Approach
I went on a bike tour mountaineering trip with my new friends Terry and Kyle to Mt. Jefferson. I've been itching to climb something more technical and this fit the bill, along with the added adventure/coolness of biking there & back. I spent at least half a day going over food lists, packing and repacking gear and food. Perhaps it was training for Denali in two years. The rules stated we had to carry everything for the climb with us, no using outside help for schelping food or supplies. [This rule was slightly bent when we accepted cheese, water and maybe a spare 16" tire from Terry and Kyle's ladies].
We delayed our start by 12 hours to avoid the un-Oregon-like thunder and lightning, so instead of a 6pm shoveoff Thursday, we got a 4am stumbleoff on Friday. We stopped for a while on the Springwater to wait as the storms passed us to the North. We then booked it the ~90 miles to the trailhead. The route was quite pretty, going along the Clackamas (and over a few more passes than we liked), ending up at a 8 mile downhill to the turnoff for the trailhead.
After hiding our food and bikes out in the forest (away from gnomes and yeti), we shouldered our 50 pound packs and hustled up into the forest for base camp. The plan was to make it to the lakes at Jeff Park, but we fell a few miles short when it got dark and we had lost the trail under six feet of snow.
On Saturday we slept in and moseyed our way over to the lakes to make a proper camp. We had time to eat our tasty dehydrated meals, trading Trader Joes carmel corn for cheese. Kyle, having ridden on his tricksy 16" folding bike, decided to not climb as he was spent from the bike ride, which left Terry being stuck with me for the climb. Luckily he was a good sport and was game.
Climb
We got up at 2am to ensure we got to the bergshrunds before it was too warm and the bridges melted out. There were a few routefinding issues and we went through extra scree fields but we got to the main glacier right in time for the sky to lighten up so we could avoid the crevasses. It was perfect timing.

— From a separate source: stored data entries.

A KEGG organism pathway
Organism: Cereibacter sphaeroides ATCC 17029 (Prokaryotes > Bacteria > Alphaproteobacteria > Cereibacter)

Reactions:
  trans-Cinnamate => cis-3-(3-Carboxyethenyl)-3,5-cyclohexadiene-1,2-diol. trans-Cinnamate + Oxygen + NADH + H+ <=> cis-3-(3-Carboxyethenyl)-3,5-cyclohexadiene-1,2-diol + NAD+ (R06783, EC 1.14.12.19). Catalysed by 3-phenylpropionate/trans-cinnamate dioxygenase ferredoxin reductase component: Rsph17029_2559.
  2-(1,2-Epoxy-1,2-dihydrophenyl)acetyl-CoA <=> 2-Oxepin-2(3H)-ylideneacetyl-CoA (R09837, EC 5.3.3.18). Catalysed by 2-(1,2-epoxy-1,2-dihydrophenyl)acetyl-CoA isomerase: Rsph17029_1292.
  3-Oxo-5,6-dehydrosuberyl-CoA => 5-Carboxy-2-pentenoyl-CoA. 3-Oxo-5,6-dehydrosuberyl-CoA + CoA <=> 5-Carboxy-2-pentenoyl-CoA + Acetyl-CoA (R09839, EC 2.3.1.223). Catalysed by 2-(1,2-epoxy-1,2-dihydrophenyl)acetyl-CoA isomerase: Rsph17029_1292.
  (3S)-3-Hydroxyadipyl-CoA => 3-Oxoadipyl-CoA. (3S)-3-Hydroxyadipyl-CoA + NAD+ <=> 3-Oxoadipyl-CoA + NADH + H+ (R06941, EC 1.1.1.157). Catalysed by 3-hydroxybutyryl-CoA dehydrogenase: Rsph17029_0321, Rsph17029_3650.
  Phenylpropanoate => cis-3-(Carboxy-ethyl)-3,5-cyclo-hexadiene-1,2-diol. Phenylpropanoate + Oxygen + NADH + H+ <=> cis-3-(Carboxy-ethyl)-3,5-cyclo-hexadiene-1,2-diol + NAD+ (R06782, EC 1.14.12.19). Catalysed by 3-phenylpropionate/trans-cinnamate dioxygenase ferredoxin reductase component: Rsph17029_2559.
  Phenylpyruvate <=> L-Phenylalanine. L-Phenylalanine + 2-Oxoglutarate <=> Phenylpyruvate + L-Glutamate (R00694, EC 2.6.1.1, 2.6.1.57, 2.6.1.9). Catalysed by aspartate aminotransferase: Rsph17029_2422, Rsph17029_3084; histidinol-phosphate aminotransferase: Rsph17029_0694, Rsph17029_0959; aromatic-amino-acid transaminase: Rsph17029_2545.
  D-Phenylalanine => Phenylpyruvate. D-Phenylalanine + H2O + Quinone <=> Phenylpyruvate + Ammonia + Hydroquinone (R01374, EC 1.4.5.1). Catalysed by D-amino-acid dehydrogenase: Rsph17029_3842.
  D-Phenylalanine <=> Phenylpyruvate. D-Phenylalanine + 2-Oxoglutarate <=> Phenylpyruvate + D-Glutamate (R01582, EC 2.6.1.21). Catalysed by D-alanine transaminase: Rsph17029_3100, Rsph17029_0414.
  2-Phenylacetamide => Phenylacetic acid. 2-Phenylacetamide + H2O <=> Phenylacetic acid + Ammonia (R02540, EC 3.5.1.4). Catalysed by amidase: Rsph17029_3170, Rsph17029_1064.

Compounds on the map:
Pyruvate; Acetyl-CoA; Succinate; L-Phenylalanine; L-Tyrosine; Acetaldehyde; Succinyl-CoA; Fumarate; Phenylpyruvate; trans-Cinnamate; Benzoyl-CoA; Phenylacetyl-CoA; 2-Hydroxy-2,4-pentadienoate; Phenylacetaldehyde; 4-Hydroxyphenylacetate; 3-(2-Hydroxyphenyl)propanoate; trans-2-Hydroxycinnamate; alpha-Oxo-benzeneacetic acid; 3-Oxoadipyl-CoA; D-Phenylalanine; 2-Phenylacetamide; 2-Hydroxy-3-phenylpropenoate; N-Acetyl-L-phenylalanine; 4-Hydroxy-2-oxopentanoate; 3-(2,3-Dihydroxyphenyl)propanoate; Phenylacetylglutamine; 2-Hydroxy-6-oxonona-2,4-diene-1,9-dioate; Phenethylamine; 3-Hydroxyphenylacetate; Phenylacetylglycine; Phenyllactate; Phenylpropanoate; 2-Hydroxyphenylacetate; Phenylethyl alcohol; 2,6-Dihydroxyphenylacetate; Phenylacetic acid; 3-(3-Hydroxyphenyl)propanoic acid; cis-3-(Carboxy-ethyl)-3,5-cyclo-hexadiene-1,2-diol; trans-3-Hydroxycinnamate; cis-3-(3-Carboxyethenyl)-3,5-cyclohexadiene-1,2-diol; trans-2,3-Dihydroxycinnamate; 2-Hydroxy-6-ketononatrienedioate; 5-Carboxy-2-pentenoyl-CoA; (3S)-3-Hydroxyadipyl-CoA; Phenylglyoxylyl-CoA; 3-Oxo-5,6-dehydrosuberyl-CoA; 3-Oxo-5,6-dehydrosuberyl-CoA semialdehyde; 2-Oxepin-2(3H)-ylideneacetyl-CoA; 2-(1,2-Epoxy-1,2-dihydrophenyl)acetyl-CoA

Name of this pathway: Phenylalanine metabolism - Cereibacter sphaeroides ATCC 17029
KEGG pathway rsh00360
Class: Metabolism > Amino acid metabolism

Related pathways:
  Glycolysis / Gluconeogenesis; Citrate cycle (TCA cycle); Tyrosine metabolism; Benzoate degradation; Phenylalanine, tyrosine and tryptophan biosynthesis; Styrene degradation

The snow was in great condition and we breezed up through both of the bergshrunds, lining up with what we thought were climbers tracks but were really yeti steps. Each step was at least twice as long in stride as ours, which logic dictates is the illusive Northwest Bigfoot. No joke, we took two steps for each of these footprints, clove print and all, perhaps they yeti was wearing cloven hoof shoes to throw people off.
After the glacier we hit the Knife Edge Ridge, which was a low fifth class rock climb. Terry let me lead this and we simul-climbed until we got to the next snowfields. It was exciting climbing in mountaineering boots at 10,000 feet with decent exposure. Luckily no one saw me use the hands and knees technique to get across the two foot wide sections.
We hustled over to the pinnacle to finish off the climb properly. This was more fifth class climbing, which the book says is 5.1 and really felt like 5.8, with suprisingly good rock and stances. Terry signed us into the register and we shared a german chocolate candy while gazing at the other mountains around us. We rapped down to our packs and heading back to the North. We ran into a friend of Terry's, who told us the Red Saddle was a safer bet for the descent. Though the fields below us to the East looked OK, we took him at his word and headed back South to the saddle to do some downclimbing.
We lucked out to have gotten the beta as the route we intended on rapping and downclimbing was horrendous. We probably would've ended up rapping off of pickets and leaving some gear and the rope behind. But we went the smart route and trudged across a few glaciers over to our descent chute back to camp. We got awesome clouds swooping by as we got closer to camp.
We got back to camp at 4pm, 14 hours after leaving the toasty warm tents and sleeping bags for the snow. Kyle was whooping as we came into camp, providing us with some whiskey to help offset dehydration. As the clouds were coming in and the temperature was dropping, we quickly ate some food, packed up and headed down to the bikes at the trailhead.
Ride Home
After a good nights sleep at the trail head we took our time drying out gear, repacking it, fixing bike issues and eating. As there are only so many alpine starts in a person, we left camp around 10 to head for home.
After the initial climb from Hades, the majority of our ride home was slightly downhill, allowing us to average almost 14 miles and hour. At the ranger station a local was intrigued by Kyle's funky bike and started chatting with im, in the process telling us of a road that went around our last major hill, saving us a thousand feet of climbing. We definetely owe him a beer!
Once we hit the Springwater Corridor, Terry bought a can of beer for us to share, which anesthetized some of our pains.